Paper: PMC10020571
Gene lists read by software from the paper's tables and supplementary files (Rummagene). Names were converted to human gene symbols, whatever the organism studied; row order is not kept.

Column: 41598_2023_31331_MOESM1_ESM.docx-0-Gene_Symbol
Caption: profiles from GSE42387. This dataset contains 27 samples from 3 different cell lines namely HCT**1**  Supplementary Table 1
Genes (149): RBP1 HOXC8 PLEKHG5 SERPINB2 INPP4B VIL1 SRPX HLA-DQB1 PEG10 KRT20 HMGN5 DDC ITGB7 NIPAL2 COL4A5 FTL FAM151A SPANXA1 ACE2 ST6GALNAC1 GJA1 DDIT4L RASEF AKR1B1 CPSF6 EGR1 RNASE1 ACTL8 FLRT3 CADPS AKR1C3 HBG1 ASCL2 DAZL INSIG1 ABCG2 KIRREL1 ANG FFAR4 MAGEA2B CD47 SLC39A8 ST3GAL1 FST AKT3 L3MBTL3 ARHGAP6 HOXD13 PLPP2 CD68 SPANXD POTEE SYT1 BTN1A1 NOXO1 SOX2 CELA3B CMBL POTED LRIG1 TMPRSS4 CT45A5 ABCB1 NDUFB6 SCGB3A2 TNS4 CALB2 TGFB1 ATL3 TNFRSF25 GASK1B PLA2G4A SGK1 TLCD1 SLCO2B1 SPINK4 UGT1A6 KLK11 IFI16 INPP5D DHRS2 PROCR SLC1A3 KLK9 TMPRSS15 DCBLD2 BMERB1 TFF3 DAZ2 DQX1 FUT3 AGMO CLRN3 HYAL1 DYNLT3 PCK1 NR1I2 UNC13A FABP1 CELF2 HBE1 TUBAL3 DUSP6 GPCPD1 HPDL ABCC2 PLEC ASB9 AKR1B10 ANXA10 DNAAF3 AKR1C1 TMEM200A KIFAP3 PTPRR GALNT5 SAMD3 SSUH2 ALDOC POLE2 HHLA2 HOXC9 DHRS9 CPOX NHERF4 OTC CDH12 NTS HSPA8 SYTL5 COL4A6 CEMIP FXYD4 HGD MVP POTEG LFNG SLC39A5 POTEB FCGBP CPE RNF217 SOHLH2 POLR3G RGS2 KLK1 NPSR1 MYO1A SACS

Column: 41598_2023_31331_MOESM1_ESM.docx-1-Gene_Symbol
Caption: profiles from GSE42387. This dataset contains 27 samples from 3 different cell lines namely HCT**1**  Supplementary Table 1
Genes (232): NUPR1 SRGAP1 RHEX LGALS2 ARHGEF17 GPRIN2 EMB SEMG1 LAMA3 MFAP5 GEM MAOA PCED1B UST SEMA3B TRIM45 PTPRO BEST1 TGFBI NR2E3 NOXA1 IDNK LGR6 FYN CAVIN3 ALPG TNNC1 GSTT2 THBS1 GLIS3 FGF2 AMIGO2 CCDC80 ARHGAP23 SLPI ZCWPW1 IL18 ECHDC2 TRIM68 CTDSPL PF4 TMPRSS3 FSTL1 PTPRH SYBU SYTL1 CEBPD TMEM61 ANO1 DHX58 RASIP1 LCN2 LGALS8 CRABP1 IGFBP2 FOLR1 DAPK1 LAMP3 KRT80 STAG2 CDH11 ALPP BDKRB2 PALLD RFX3 PLCB4 CD36 PRTFDC1 CCL26 SH3BGRL TMSB15B DDX3Y NRXN3 RUNX1 TFF1 ALDH1L2 ISG20 BICC1 BTLA ADRA2C RBKS CLDN2 PID1 CASK SLC38A5 TUBB2B DEF6 CDK14 FLNB EPHA10 XAGE2 TCEAL8 SLCO2A1 OBSL1 KRT4 ARHGAP42 SSPN EHD2 ADGRG1 PSKH1 OGDHL KCNJ8 STING1 ENKD1 PLCD1 KRT34 ALPL RTP4 RGS11 TXNIP TPM2 MERTK PCP4 FRAS1 MBNL2 SPINK1 EMP1 RPS6KA2 PTPN13 CYP3A5 CHADL GUCY1A1 THSD4 DOK7 MFSD6L NHS MORC4 VIM HSPB3 VSIR SLFN5 ARHGAP29 RETREG1 H4C6 LURAP1L DIO3 IFITM3 FMN1 PLAAT4 ATP6V1E2 IFIT2 ACOT4 PRSS23 IRS1 RPS6KA5 FAAH2 DNAJB9 IL20RB GAMT LRRC56 IFIT1 MYLK EDN1 ENTREP2 ABLIM2 TOM1L2 TREX1 SCARA3 SLC43A1 CARD14 TLR2 SP5 ARHGEF37 UNC5B FOSL2 S100A13 FDCSP GNG11 IGF2 MAGED1 CLDN3 IGFBP1 BDKRB1 CCDC85A FGF18 ARRDC4 BACE1 APBB2 IFITM2 CYP2J2 ZNF226 CATSPERZ MGLL CD200 SORL1 ODAM CRIP1 CCNYL1 IFITM1 GAB2 CXCR4 LHFPL6 PDE4B GFOD1 SNTB1 SPON1 GTPBP2 BEX2 LRATD1 GAREM1 SYNE1 LHX2 SLC25A5 APOBEC3F DTX3 PDZK1IP1 EPS8L1 FANCF PI3 SLC15A3 BTBD16 CRLF1 HSD17B2 FOXP2 SOD3 SELENOS DLEC1 CIB2 UCHL1 APOBEC3C NNMT INHBA DNAH14 SLC24A1 XAF1 NIBAN1 KRCC1 TNFRSF14 CYP3A7 PPFIBP1 ZNF185 TFF2

Column: 41598_2023_Article_31331.nxml--Hub_genes
Caption: analysis of all key genes by R2: Genomics Analysis and Visualization Platform (Tables 2, **3**)  Survival analysis of down-regulated key genesp valueHSD17B2FGF2BDKRB1RUNX1CYP3A7PLCB4CYP3A5TLR2THBS1IL18BDKRB2CD36GNG11CXCR4
Genes (95): NR1I2 RUNX1 FFAR4 FYN ST6GALNAC1 BDKRB2 SORL1 CYP3A5 PF4 PRSS23 SPINK1 FABP1 AKR1B10 NTS ARHGAP29 TUBB2B BACE1 CYP3A7 GTPBP2 AKR1C3 KRT20 BDKRB1 FGF2 UNC5B UNC13A CDH11 STING1 ALPG SYT1 TFF3 PLEC SOX2 PLCB4 RTP4 MGLL CELF2 IL18 AKR1C1 TNNC1 HLA-DQB1 FSTL1 KRT4 XAF1 DHX58 DHRS9 HSD17B2 INPP5D LCN2 KRT34 KRT80 ABCG2 ALPL COL4A5 GJA1 IFITM2 EGR1 ADRA2C AKR1B1 IFIT2 TGFB1 ABCB1 VIM IGFBP1 ISG20 KLK1 TLR2 IGF2 NRXN3 DDC IRS1 THSD4 NPSR1 TFF1 UGT1A6 HSPA8 IFITM1 CD36 ABCC2 PTPN13 FLRT3 CASK IFIT1 GNG11 CXCR4 THBS1 TPM2 IFITM3 AKT3 CD47 EDN1 TFF2 SPON1 TUBAL3 KIRREL1 COL4A6

Column: 41598_2023_Article_31331.nxml--Gene_symbol
Genes (14): CXCR4 THBS1 HSD17B2 FGF2 PLCB4 CYP3A5 RUNX1 TLR2 CYP3A7 GNG11 BDKRB1 CD36 BDKRB2 IL18

Column: 41598_2023_31331_MOESM3_ESM.docx-0-Correlated_Gene
Caption: co-expressed genes were obtained from the Colorectal Adenocarcinoma (TCGA, PanCancer Atlas) cohort (Supplemental Table **3**)  Supplementary Table 3
Genes (98): APC2 ACP2 LPCAT1 RNF19B PFKP CDC42EP1 CTXN1 S100A16 CTSD HAGHL RELT BAG2 KLC2 TYMS PLXND1 OSR2 NFKB2 LMNA TTC7A ARHGAP10 METRN PKN3 MT2A SLC25A22 CYB5R3 OTX1 TUBA1B WDR54 ZMYND15 PKM SZRD1 PARP12 RNF125 ANXA10 CAMK2N2 GAD1 RHOG MT1X ISG20 RHOF EHD1 RAC3 FUOM FLVCR2 PRF1 CD82 NRGN CCK TRIM7 PPCDC TRPV6 PNMA1 ATP8B3 RAMP1 PLLP ZFYVE19 CHST6 GMPPA TRNP1 TFAP2A RHBDF2 SLC66A2 ZDHHC18 SNAI3 MYRF KCTD1 CDR2L LMF2 TNNT1 TEDC1 CENPM DUSP4 UROD PGAM1 IFI30 CRIP1 MTCL1 DUSP7 MAPK11 FSCN1 DNAAF3 PLOD1 EMC9 SEMA4B MGAT3 GPR3 MAP3K6 ALOXE3 RASSF1 AKT1 RAB3A PAK6 GAS2L1 COTL1 GJB5 VPS18 MAPK12 CHRFAM7A
Genes (963): ABCF1, ABHD17A, ABI3, ABLIM1, ACIN1, ACTB, ACTG1, ACTN4, ACTR2, ACTR3, ADAM10, ADAM8, ADAMTS1, ADAR, ADD1, ADD3, AHNAK, AIF1, AKAP13, AKAP9, AKNA, AKR1C3, ALDOA, ALOX5AP, ANKRD11, ANKRD12, ANP32B, ANXA1, ANXA2, ANXA6, AOAH, APLP2, APMAP, APOBEC3C, APOBEC3G, APOL6, ARAP2, AREG, ARF1, ARHGAP15, ARHGAP25, ARHGAP30, ARHGAP9, ARHGEF1, ARHGEF3, ARID1A, ARID1B, ARID4B, ARIH2, ARK2C, ARL4C, ARL6IP4, ARL6IP5, ARPC1B, ARPC2, ARPC3, ASH1L, ATF4, ATF7IP, ATM, ATP1B3, ATP2B4, ATP6V0E1, ATRX, ATXN7L3B, AURKAIP1, B2M, B3GNT7, BAZ1A, BAZ2A, BBLN, BBX, BCLAF1, BDP1, BHLHE40, BIRC6, BLOC1S1, BOD1L1, BPTF, BRD10, BRD2, BRD4, BRK1, BST2, BTF3, BTG1, BTG2, BTN3A1, BTN3A2, BZW1, C12orf75, C1orf162, C1orf21, C1orf56, C9orf78, CALM1, CALM2, CALR, CANX, CAP1, CAPN2, CAPNS1, CAPZA1, CAPZB, CARD16, CASP1, CASP8, CAST, CBLB, CCDC69, CCDC88C, CCL4, CCL5, CCND2, CCNI, CCNL1, CCSER2, CCT3, CD2, CD226, CD247, CD37, CD38, CD3E, CD44, CD48, CD52, CD53, CD69, CD7, CD74, CD81, CD96, CDC42SE1, CDK13, CDV3, CEBPB, CELF2, CEP350, CEP78, CFL1, CFLAR, CHCHD2, CHD1, CHD2, CHD3, CHD4, CHD9, CHMP5, CHST2, CLDND1, CLIC1, CLIC3, CLINT1, CLK1, CMC1, CMIP, CNN2, CNOT1, CNOT2, CNOT6L, COMMD6, COPA, CORO1A, COTL1, COX4I1, COX5B, COX6A1, COX6B1, COX6C, COX7A2, COX7C, COX8A, CREBBP, CREBRF, CREM, CRIP1, CSDE1, CSNK1D, CSNK1G2, CST3, CST7, CTBP2, CTDNEP1, CTSC, CTSW, CX3CR1, CXCR4, CYBA, CYFIP2, CYLD, CYTH1, CYTIP, DAZAP2, DBI, DDIT4, DDX17, DDX21, DDX24, DDX3X, DDX46, DDX5, DDX6, DDX60, DDX60L, DEK, DHRS7, DHX36, DIAPH1, DIP2A, DNAJA1, DNAJB14, DNAJC1, DNM2, DNMT1, DNTTIP2, DOCK2, DOCK8, DRAP1, DSTN, DTX3L, DUSP1, DUSP2, DYNC1H1, EDF1, EEF1A1, EEF1B2, EEF1D, EEF2, EFCAB14, EFHD2, EID1, EIF1, EIF2AK1, EIF2AK2, EIF3A, EIF3E, EIF4B, EIF4EBP2, EIF4G2, EIF4G3, EIF5, ELF1, ELF2, EMB, EMP3, EP300, EPB41, EPC1, EPSTI1, ESYT2, ETS1, EVI2B, EWSR1, EZR, FAM107B, FAU, FBXO7, FCER1G, FCGR3A, FCN1, FCRL6, FGFBP2, FIS1, FKBP8, FLNA, FMNL1, FNBP1, FNBP4, FOS, FOSB, FOSL2, FOXN3, FOXP1, FTH1, FTL, FUBP1, FUS, FXYD5, FYN, G3BP1, G3BP2, GADD45B, GAPDH, GATA3, GATAD2A, GBP1, GBP4, GBP5, GCC2, GGNBP2, GIMAP7, GK5, GLG1, GLS, GNAI2, GNAS, GNB1, GNG2, GNPTAB, GOLGA4, GPX4, GRB2, GSAP, GSN, GZMB, GZMH, GZMK, GZMM, H1-10, H1-2, H1-3, H1-4, H3-3A, HBB, HCLS1, HCST, HDAC1, HECTD1, HELZ, HELZ2, HERC1, HERC5, HINT1, HIPK1, HIPK2, HLA-A, HLA-B, HLA-C, HLA-DRA, HLA-DRB1, HLA-E, HLA-F, HNRNPA1, HNRNPA2B1, HNRNPA3, HNRNPC, HNRNPD, HNRNPDL, HNRNPH3, HNRNPL, HNRNPM, HNRNPR, HNRNPU, HNRNPUL1, HP1BP3, HSH2D, HSP90AA1, HSP90AB1, HSP90B1, HSPA5, HSPA9, IDS, IER2, IER5, IFI16, IFI27L2, IFI35, IFI44, IFI44L, IFI6, IFIT1, IFIT3, IFITM1, IFITM2, IFITM3, IGF2R, IGFBP7, IKZF1, IKZF3, IL18R1, IL18RAP, IL2RB, IL2RG, IL32, IL7R, ILF3, INPP4A, INPP5D, IQGAP1, IQGAP2, IRF1, IRF2BP2, IRF7, ISG15, ISG20, ITGA4, ITGAL, ITGAM, ITGAX, ITGB2, ITGB7, ITSN2, IVNS1ABP, JAK1, JUN, JUNB, JUND, KANSL1, KAT6A, KCNAB2, KDM2A, KDM5A, KHDRBS1, KIF2A, KIF5B, KIR2DL4, KIR3DL2, KLF13, KLF2, KLF3, KLF6, KLRB1, KLRC1, KLRC2, KLRF1, KMT2A, KMT2C, KMT2E, KPNB1, LAMP1, LAMTOR4, LAP3, LASP1, LBH, LCP1, LCP2, LDHA, LDHB, LENG8, LGALS1, LGALS9, LITAF, LLGL2, LNPEP, LPCAT1, LPGAT1, LRRFIP1, LSM14A, LST1, LTB, LUC7L3, LY6E, LYN, LYST, LYZ, MACF1, MAFF, MAN1A2, MAP3K8, MAP7D1, MAPK1, MAPKAPK2, MAPRE1, MAPRE2, MATK, MBNL1, MBP, MCL1, MCTP2, METRNL, MGAT4A, MIDN, MIER1, MIF, MLLT6, MRPL41, MSN, MT-ATP6, MT-ATP8, MT-CO1, MT-CO2, MT-CO3, MT-CYB, MT-ND1, MT-ND2, MT-ND3, MT-ND4, MT-ND4L, MT-ND5, MT-ND6, MT2A, MTDH, MTPN, MX1, MX2, MXD4, MYBL1, MYCBP2, MYH9, MYL12A, MYL6, MYO1F, MYO1G, MYO9B, MYOM2, N4BP1, NACA, NAP1L1, NASP, NBEAL1, NCAM1, NCKAP1L, NCOA1, NCOR1, NDUFA13, NDUFA2, NDUFA3, NDUFA6, NDUFB1, NDUFB2, NDUFC2, NEDD8, NEMF, NFATC2, NFKBIA, NHERF1, NIPBL, NKG7, NKTR, NMI, NONO, NOP10, NR3C1, NR4A2, NSA2, NSD1, NT5C3A, NUB1, NUCB2, NUCKS1, NUCLEOLIN, NUFIP2, OAS1, OAS2, OAS3, OASL, OAZ1, OFD1, OGT, OPTN, OS9, OSBPL8, OST4, PABPC1, PAFAH1B1, PARP14, PARP8, PARP9, PCM1, PDCD4, PDE4D, PDIA3, PDIA6, PET100, PFDN5, PFN1, PGAM1, PHF11, PHF20, PHF3, PHIP, PIK3IP1, PIK3R1, PIP4K2A, PITPNC1, PJA2, PKN1, PLAAT4, PLAC8, PLEK, PLEKHA2, PLSCR1, PNISR, PNN, PNRC1, POLR2L, PPDPF, PPIA, PPIB, PPM1G, PPM1K, PPP1R12A, PPP1R15A, PPP1R18, PPP2R5A, PPP2R5C, PPP2R5E, PRDM1, PRDM2, PRELID1, PREX1, PRF1, PRKACB, PRKCB, PRKCH, PRKX, PRP4K, PRPF40A, PRPF8, PRRC2B, PRRC2C, PRSS23, PSAP, PSIP1, PSMB4, PSMB9, PSMD7, PSME2, PTBP1, PTBP3, PTGDS, PTK2B, PTMA, PTP4A2, PTPN12, PTPN18, PTPN4, PTPN7, PTPRC, PTPRE, PXN, PYHIN1, QKI, RAB11FIP1, RAB14, RAB27A, RAB8B, RABGAP1L, RAC2, RAD21, RAMP1, RAP1B, RAPGEF1, RASA2, RASA3, RASGRP1, RASSF1, RASSF5, RB1CC1, RBBP6, RBBP7, RBL2, RBM25, RBM33, RBM38, RBM39, RBM5, RBM6, REL, RESF1, REST, RHOA, RHOF, RICTOR, RIOK3, RNF125, RNF19A, RNF213, RO60, ROCK1, RORA, RPL10, RPL10A, RPL11, RPL12, RPL13, RPL13A, RPL14, RPL15, RPL17, RPL18, RPL18A, RPL19, RPL21, RPL22, RPL23, RPL23A, RPL24, RPL26, RPL27, RPL27A, RPL28, RPL29, RPL3, RPL30, RPL31, RPL32, RPL34, RPL35, RPL35A, RPL36, RPL36A, RPL36AL, RPL37, RPL37A, RPL38, RPL39, RPL4, RPL41, RPL5, RPL6, RPL7, RPL7A, RPL8, RPL9, RPLP0, RPLP1, RPLP2, RPN2, RPS10, RPS12, RPS13, RPS14, RPS15, RPS15A, RPS16, RPS17, RPS18, RPS19, RPS19BP1, RPS2, RPS21, RPS23, RPS24, RPS25, RPS26, RPS27, RPS27A, RPS28, RPS29, RPS3, RPS3A, RPS4X, RPS5, RPS6, RPS7, RPS8, RPS9, RPSA, RRBP1, RSAD2, RSF1, RTN4, RUNX3, S100A10, S100A11, S100A4, S100A6, S100A8, S100A9, S1PR5, SAMD9, SAMD9L, SAMHD1, SATB1, SBDS, SCAF11, SCAND1, SDF4, SEC31A, SEC61G, SELL, SELPLG, SEMA4D, SERF2, SERPINB1, SETD2, SETX, SF1, SF3B1, SF3B2, SF3B5, SFPQ, SH2D1A, SH2D1B, SH2D2A, SH3BGRL3, SH3GLB1, SH3KBP1, SHFL, SHISA5, SIPA1, SKAP1, SLA, SLAMF7, SLC38A1, SLC38A2, SLC44A2, SLFN12L, SLFN5, SLTM, SMAP2, SMARCA2, SMARCA5, SMARCC1, SMC3, SMCHD1, SMG1, SNRK, SNRNP200, SNRPD2, SON, SORL1, SP100, SP110, SPCS3, SPN, SPOCK2, SPON2, SPTAN1, SPTBN1, SPTLC2, SPTSSB, SREK1, SRP14, SRP72, SRPK2, SRRM2, SRSF10, SRSF11, SRSF4, SRSF5, SRSF7, SSBP3, SSH2, SSNA1, STAT1, STAT2, STAT3, STAT4, STK10, STK17A, STK17B, STK38, STK4, STOM, SUMO2, SUN2, SUPT16H, SYAP1, SYNCRIP, SYNE1, SYNE2, SYNRG, SYTL3, TACC1, TAF10, TAF15, TAF1D, TAGLN2, TAP1, TAP2, TAPBP, TAX1BP1, TBX21, TC2N, TCF7, TERF2IP, TFDP2, TGFBR3, TGOLN2, THOC2, TLE4, TLE5, TLN1, TM9SF3, TMA7, TMBIM6, TMC8, TMED10, TMEM123, TMEM258, TMF1, TMOD3, TMSB10, TMSB4X, TMX4, TNFAIP3, TNFRSF18, TNFRSF1B, TNFSF10, TOMM7, TOP2B, TPM3, TPR, TPT1, TRAF5, TRANK1, TRAPPC1, TRAPPC10, TRIM22, TRIP12, TSC22D3, TSPAN14, TSPO, TTC3, TTC38, TUBA1A, TXNIP, TYMP, TYROBP, U2SURP, UBA52, UBALD2, UBB, UBC, UBE2L6, UBL5, UHMK1, UPP1, UQCR10, UQCR11, UQCRB, UQCRH, UQCRQ, URI1, USP15, USP34, USP47, USP7, UTRN, VAV3, VCP, VIM, VPS13C, VPS4B, WAC, WAS, WASF2, WBP11, WDR26, WDR82, WIPF1, WNK1, XAF1, XCL1, XCL2, XRCC5, XRN1, XRN2, YME1L1, YPEL3, YPEL5, YTHDC1, YWHAB, YWHAZ, YY1, ZAP70, ZBP1, ZBTB1, ZBTB38, ZBTB44, ZBTB7A, ZC3H13, ZC3HAV1, ZCCHC2, ZEB2, ZFP36, ZFP36L2, ZNF292, ZNF394, ZRANB2
Column: DataSheet_2.xlsx-S16_NKClusterMar-Table_S16_This_table_identifies_the_cluster_markers_identified_within_NK_cells_subsets
Caption: Click here for additional data file

Genes (194): ACIN1, ACTG1, AHNAK, AKR1C3, ANP32B, ANXA6, APBB1IP, ARF6, ARHGAP25, ARHGAP30, ARHGDIA, ARHGEF6, ARPC1B, ATP8B2, BCAS4, BCL3, BIN1, BIN2, BRD8, BTN3A1, BTN3A3, CALR, CCDC82, CCT3, CCT5, CCT6A, CD247, CD300A, CD37, CD3E, CD52, CD74, CDK5RAP3, CFL1, CHD3, CHURC1, CLIC1, CLIC3, CNN2, CORO1A, COX4I1, CRIP1, CXCR4, DAZAP2, DDX3Y, DDX42, DDX5, DENND2D, DIAPH1, DIP2A, DOK2, DYNLL1, EEF2, EHD1, EIF2AK2, EIF3C, EIF3F, EIF3L, EIF4B, EIF4G2, EPSTI1, ETS1, FAM111A, FBXW5, FCGR3A, FCGR3B, FOS, FOSB, FTH1, GIMAP1, GIMAP4, GIMAP7, GLT8D1, GNPTAB, GOLGA8A, H1-3, H4C3, HADHA, HDDC2, HERC4, HLA-C, HLA-DRB5, HLA-F, HMGN3, HOPX, ICAM3, IFI27, IFI44, IFI44L, IFI6, IFITM1, IFITM2, IFITM3, IGF2R, IKZF2, IL10RA, IL16, IL27RA, IL2RG, IL32, ITGB1, JADE2, JAK1, JUND, KLF13, KLF2, KLF3, LCK, LENG8, LNPEP, LY6E, MACF1, MAP3K8, MATK, MBP, MICOS10, MX1, MYL12A, NAP1L1, NBEAL1, NDUFB7, NEDD8, NHERF1, NOSIP, NPRL2, OASL, OSTF1, PBXIP1, PCBP2, PER1, PFN1, PLAAT4, PPDPF, PSMB8, PSMB9, PSTPIP1, PTGDR, PTGDS, PTMA, PTPRC, PURA, RAC2, RAD50, RASAL3, RCSD1, RESF1, S100A8, S100A9, S1PR4, SAFB, SAMD3, SERTAD1, SETD2, SETD3, SF1, SF3B1, SH2D1A, SH3BGRL3, SLC25A3, SLFN5, SOCS3, SP110, SPTBN1, SRSF3, STK11, SUN2, SYNE1, SYNE2, SYTL1, TAGLN2, TBC1D10C, TEX264, TLE5, TMEM63A, TNFAIP8, TNFRSF14, TNFRSF1B, TOP2B, TRAF3IP3, UBR5, UBTF, UBXN1, USO1, USP28, VAMP2, VASP, VPS13C, XAF1, ZAP70, ZC3H11A, ZC3H13, ZFP36, ZKSCAN1, ZNF518A
Column: DataSheet_2.xlsx-S18_Cd16CD8-Table_S18_DEGs_identfied_by_comparing_CD16_CD8T_cells_in_severe_and_non-severe_to_healthy_All_are_called_at_p_adj_0_05
Caption: Click here for additional data file

Genes (133): ACTB, AKR1C3, AREG, ARHGAP30, BCL3, CCNL2, CD247, CD300A, CD74, CEP78, CFL1, CITED2, CLIC3, CLU, CMTM5, CSNK1G2, CXCR4, CXXC5, DDX39B, DDX3X, DMTN, DOK2, DUSP1, DYNLL1, EEF2, EHD1, EIF2AK2, EIF3F, EPSTI1, F13A1, FCGR3A, FCGR3B, FGFBP2, FOS, FOSB, FTL, GADD45B, GIMAP1, GIMAP7, GNAS, GNLY, GOLGA8A, GPRIN3, H2AC6, HDDC2, HEXIM1, HLA-F, HMGN3, HOPX, HSP90AB1, IER2, IER5, IFI27, IFI44, IFI44L, IFI6, IFIT3, IFITM1, IFITM3, IGF2R, IL16, IL2RB, IL32, ISG15, ITGA2B, ITGB2, ITGB3, JUN, KLF13, KLRB1, LY6E, MATK, MED15, METRNL, MTURN, MX1, MX2, MYL9, MYO1F, NAP1L1, NFKBIZ, NLRP1, NOSIP, NR4A2, NRGN, OAZ1, PARP9, PF4, PFN1, PIM1, PLSCR1, PPBP, PPDPF, PPP1R10, PRKAR2B, PTGDR, PTGS1, PYHIN1, RASSF1, RASSF4, RTKN2, S100A8, S100A9, S1PR5, SERF2, SERTAD1, SH2D1B, SH3BGRL3, SLC25A3, SNCA, SOCS3, SORL1, SPARC, STK17B, SYNE1, TAGLN2, TBC1D10C, TEX264, TIMP1, TLN1, TMEM181, TRAF3IP3, TREML1, TRIM58, TUBB1, TYROBP, UBALD2, UGCG, UQCRC2, XAF1, YWHAH, YWHAZ, ZAP70
Column: DataSheet_2.xlsx-S18_Cd16CD8-Unnamed_4
Caption: Click here for additional data file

-=-=-

Looking at the entries above, can you reproduce exactly the lines from the one that holds "Column: 41598_2023_31331_MOESM3_ESM.docx-0-Correlated_Gene" through the one that holds "Caption: co-expressed genes", and only those?

YOUR SOLUTION -
Column: 41598_2023_31331_MOESM3_ESM.docx-0-Correlated_Gene
Caption: co-expressed genes were obtained from the Colorectal Adenocarcinoma (TCGA, PanCancer Atlas) cohort (Supplemental Table **3**)  Supplementary Table 3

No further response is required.